最新の理論になるほど、実際に観測出来ない、想像のレベルに入っていって、哲学的な領域になってくるのだけれど、そういう話しのほうが、読んでいて面白かった。
【印象に残った内容】
・重力が他の力(電磁気力)などに比べて極端に弱いのは、別の次元に力がにじみ出てしまっているからという説が有力である。
・現代では、質量保存の法則やエネルギー保存の法則が成り立たない現象が観測されているので、それらは普遍的な法則ではなくなった。
・CERNがおこなっているLHCの実験では、ブラックホールが生まれる可能性があるが、小さく、すぐに蒸発するものなので、危険はないとホーキングが予言している。
重さがあるということはエネルギーがあるということです。何もしていないのにエネルギーをもっているということは、不思議なことです。
暗黒物質が異次元から来たという説は、この疑問を解決することができます。実は、この重い素粒子は、私たちからは見えない次元を走っているのだと考えるのです。私たちからはその次元は見えないので動いているとは思えず、止まっているように見えます。しかし、3次元より高い次元から見ると、その素粒子は走っているのです。(p.90)
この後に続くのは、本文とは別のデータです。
# Cardiomyocyte hypertrophy

Organism: Homo sapiens
Source: Human Phenotype Ontology gene annotations

An increase in cell size, enhanced protein synthesis, and heightened organization of the sarcomere within cardiac myocytes.

Genes with this phenotype in their diseases (11):
- ACTN2 (actinin alpha 2): dilated cardiomyopathy 1AA (OMIM:612158, 2/2)
- ACTC1 (actin alpha cardiac muscle 1): dilated cardiomyopathy 1R (OMIM:613424, 2/2)
- GYG1 (glycogenin 1): Glycogen storage disease with severe cardiomyopathy due to glycogenin deficiency (ORPHA:263297, frequent); glycogen storage disease XV (OMIM:613507, 1/1)
- GYS1 (glycogen synthase 1): glycogen storage disease due to muscle and heart glycogen synthase deficiency (OMIM:611556, 1/1)
- VCL (vinculin): hypertrophic cardiomyopathy 15 (OMIM:613255, 2/2)
- EMD (emerin): dilated cardiomyopathy 3C (OMIM:301163, 3/3)
- DOLK (dolichol kinase): DK1-CDG (ORPHA:91131, very frequent)
- TNNI3 (troponin I3, cardiac type): dilated cardiomyopathy 2A (OMIM:611880, 1/1)
- KLHL24 (kelch like family member 24): cardiomyopathy, familial hypertrophic, 29, with polyglucosan bodies (OMIM:620236, 2/2)
- DSP (desmoplakin): arrhythmogenic cardiomyopathy with wooly hair and keratoderma (OMIM:605676)
- ALPK3 (alpha kinase 3): cardiomyopathy, familial hypertrophic 27 (OMIM:618052, 3/3)

Identifier: HP:0031319
Synonyms: Myocyte cellular hypertrophy
Parent terms: is a Abnormal cardiomyocyte morphology
AT4G29276, AT3G27550, AT1G27470, AT4G14900, AT1G66500, AT5G06520, BUB3.2, SBH1, AT1G33470, AT2G19710, AT4G23470, AT1G63100, AT2G45230, AT5G04420, AT3G23200, AT5G25400, AT2G13274, AT4G24140, AT3G59660, AT3G32930, AT2G13851, IP5PII, TBL26, AT2G09820, AT1G27480,
ADF5, AT3G23300, AT4G36230, hemb2, AT4G16540, AT5G28085, AT4G36750, AT2G03000, CNGC16, SHP2, EHD1, AT3G58430, AGL82, AT2G25565, AT2G19970, AT2G23950, AT1G03720, AT2G32905, TCP17, AT2G19060, APRL5, AT4G29090, MIR405a, AT5G52890, RSH2,
AT5G44630, AT1G70150, AT1G48625, TAP38, AT1G12663, PYL2, AT1G06170, AT1G35190, AT4G16442, AT5G57340, SAT32, AT2G05050, MPK16, AT3G28450, AT4G18690, BGAL16, MSS3, AT3G22550, AT1G19900, AT1G21370, AT5G05320, EXPA8, AT2G03990, AT5G01760, AT3G51950,
AT5G01175, ILL5, AT5G24080, AT4G32820, ACS8, FUR1, GDPD3, AT4G24760, AT5G38220, TPR9, bZIP58, AT5G51180, HTH, AT5G28523, CYP90D1, RFC1, NVL, TPS11, AT5G41835, AT5G02530, AT1G10717, DPBF2, AT3G04960, MEMB12, AT5G03330,
DPB, AT5G36960, AT2G31110, AT2G31790, AT1G65485, AT5G59330, NAC028, GLIP5, AT1G21281, AT3G24750, CWLP, AT1G64310, AT2G14990, WOX13, AT5G28627, AT4G12423, AT1G49170, ARF1, AT4G22410, AT3G45160, LCR39, APT3, CYP94B3, AT3G11405, RLP38,
AT1G16290, EDA5, AT2G44940, DAR3, AT5G07330, AT4G34930, MIR844, LAF1, AT1G31940, iqd15, MSL6, AT2G39000, AT5G47460, SPI, AT5G28750, AT2G15450, AT5G53020, NHX3, AT5G59350, XTH5, AT2G24860, AT5G47380, PMEI5, AT5G53140, AT4G08264,
MBD13, AT1G56100, AT3G48745, AT2G34740, AT1G35330, AT1G35513, AT2G16410, AT4G08871, GPAT1, IAA1, AT5G18470, SKS6, AT3G03680, AT3G43170, AT1G80170, AT1G61660, AT3G58690, AT2G45300, AT3G22270, GIL1, UBC12, SMO2-1, AT4G05071, AT3G50620, AT1G41860,
TCP4, AT2G18270, ACBP3, AT5G35475, ASY3, AT1G55840, AT3G27470, CNGC12, AT1G17410, AT2G32970, AT1G63570, AT3G55573, AT5G05880, ATK1, AT1G07650, RPF1, AT4G13000, AT3G30310, AT2G24650, AT4G37880, GTE2, AT4G35589, AT3G22350, AT2G24748, AT4G33840,
AT4G10720, CSN5A, AT3G43660, AT1G76620, MEI1, AT5G34431, AT5G11230, SETH5, AT4G08830, AT3G11385, FUS3, AT4G38660, AT5G41450, TPPE, AT1G07560, AT2G29040, ABCG8, AT3G10680, AT1G10410, AT5G19095, FBA4, MEF20, AT5G19060, AT3G46770, ACX3,
YUC6, AT3G32021, AT3G43436, AT5G44940, AT3G24420, AT3G19430, AT1G27100, AT5G38950, GSTU26, RHD1, AT1G78410, AT2G01580, AT2G14690, GASA6, PUM3, AT2G47610, NRT1.7, ARK3, AT3G10790, AT1G06580, AT5G23510, MIR156e, emb1507, AT1G43886, AT2G17830,
AT1G14240, AT3G56510, AT3G03790, SCRL26, PHB2, AT5G28642, AT3G08980, AT4G37900, AT1G17145, AT2G06810, RIN3, AT5G37790, SCPL34, AT5G06560, AT5G28625, AT5G45950, AT4G14746, LCR31, AT5G21030, IWS1, AT1G43040, AT1G50850, PLP6, DG1, AT4G11340,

暗黒エネルギーについては、エネルギー保存の法則や物質の保存の法則というのは成り立たないということになるのでしょうか?
物質保存の法則は、実はもう成り立っていません。核反応や加速器を使った実験をおこないますと、反応の前後で物質の量が増えたり減ったりすることがありますので、物質だけでは保存しないことがわかっています。(p.127)
私たちが暮らしている3次元空間を膜のようなものだと考えると、その周りにあるのが異次元ということになります。電磁気力はこの三次元空間の中にへばりついているので、二つのものを離していっても、3次元空間の中だけでしか強弱がついていきません。ですが、重力は異次元の方向にも出られるとすればどうでしょう。二つのものを引き離していくと、重力は三次元方向だけでなく、異次元の方向にもにじみ出ていくので弱くなっていくということが起きると考えられます。(p.148)
私たちが真空だと思っているものにはエネルギーがたくさんあるのかもしれません。このエネルギーのことを真空エネルギーと呼んでいます。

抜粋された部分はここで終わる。